Поручик Семеновского полка вытянулся в струнку и щелкнул каблуками.
– Имею честь…
– Не ори! Здравствуй. Чего там такого?…
Поручик вытащил из-за обшлага бумагу.
– Вот, ваше сиятельство!
Аракчеев нетерпеливо развернул бумагу и придвинул к себе свечу. Медленно прочитал.
– Откуда взял?
– Нашел, ваше сиятельство! Ввечеру я был назначен в караул к Михайловскому замку со своим взводом. Я шел по мостовой, а впереди ехал ванька с двумя седоками. Оба в партикулярном… Один под мышкой держал пакет с книгами. Не заметивши или нарочно обронил он книгу возмутительного содержания.

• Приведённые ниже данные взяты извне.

# C4a-C8x:O4a+*-*+C8y:N1b-N4x; C6a-C8y:O6a+*-*+C8y:C8y+O6a-C8y+O5x
KEGG reaction class RC01457 (atom-type changes at the reaction centre, the different atoms and the matched atoms)

Substrate-product pairs
- Formylanthranilate / 3-Hydroxy-1H-quinolin-4-one

Reactions
- 3-Hydroxy-1H-quinolin-4-one + Oxygen <=> Formylanthranilate + CO (R05719)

– Откуда знаешь, что возмутительного?
– А я ее поднял, равно как и вон ту бумагу, в ней находившуюся.
– Подай сию книгу.
– Извольте, ваше сиятельство… Вольтер!
– Не учи! Грамотный.
– Книжку я по причине темноты рассмотреть не мог, а от взвода отлучиться не посмел. Так они на вань-ке и уехали, оные вольнодумцы.
– Ага! Стало быть, ты и бумагу сию читал?…
– Виноват, ваше превосходительство! Токмо из усердия! Возмутительная вещь и нетерпимая! Из рвения и бдительности… Сдал я караул помощнику и побежал к вам.
– Вы правильно поступили, господин поручик. Но… никто не знает, что вы отправились ко мне?
– Никто, ваша светлость!
– Могли бы присягнуть, что сию бумагу никто не читал, кроме вас?
– Могу!
– Хорошо. Я вам приказываю: во-первых, забыть все происшедшее, а главное, содержание сей возмутительной глупости; во-вторых, отправиться на гауптвахту отсидеть две недели за самовольное оставление караула; в-третьих, поручик, к Рождеству я вам обещаю капитанский чин.
– Рад стараться, ваше сиятельство!
– Скажите там, на кордегардии, что я вас арестовал на улице, без занесения ареста в формуляр.
– Покорнейше благодарен!
– Ступай.
Тщательно очинил перо и уже вывел на широком листе бумаги: «Его высокопревосходительству, господину министру полиции…» – как вдруг, что-то вспомнив, сломал в жестких крючковатых пальцах перо и порвал бумагу.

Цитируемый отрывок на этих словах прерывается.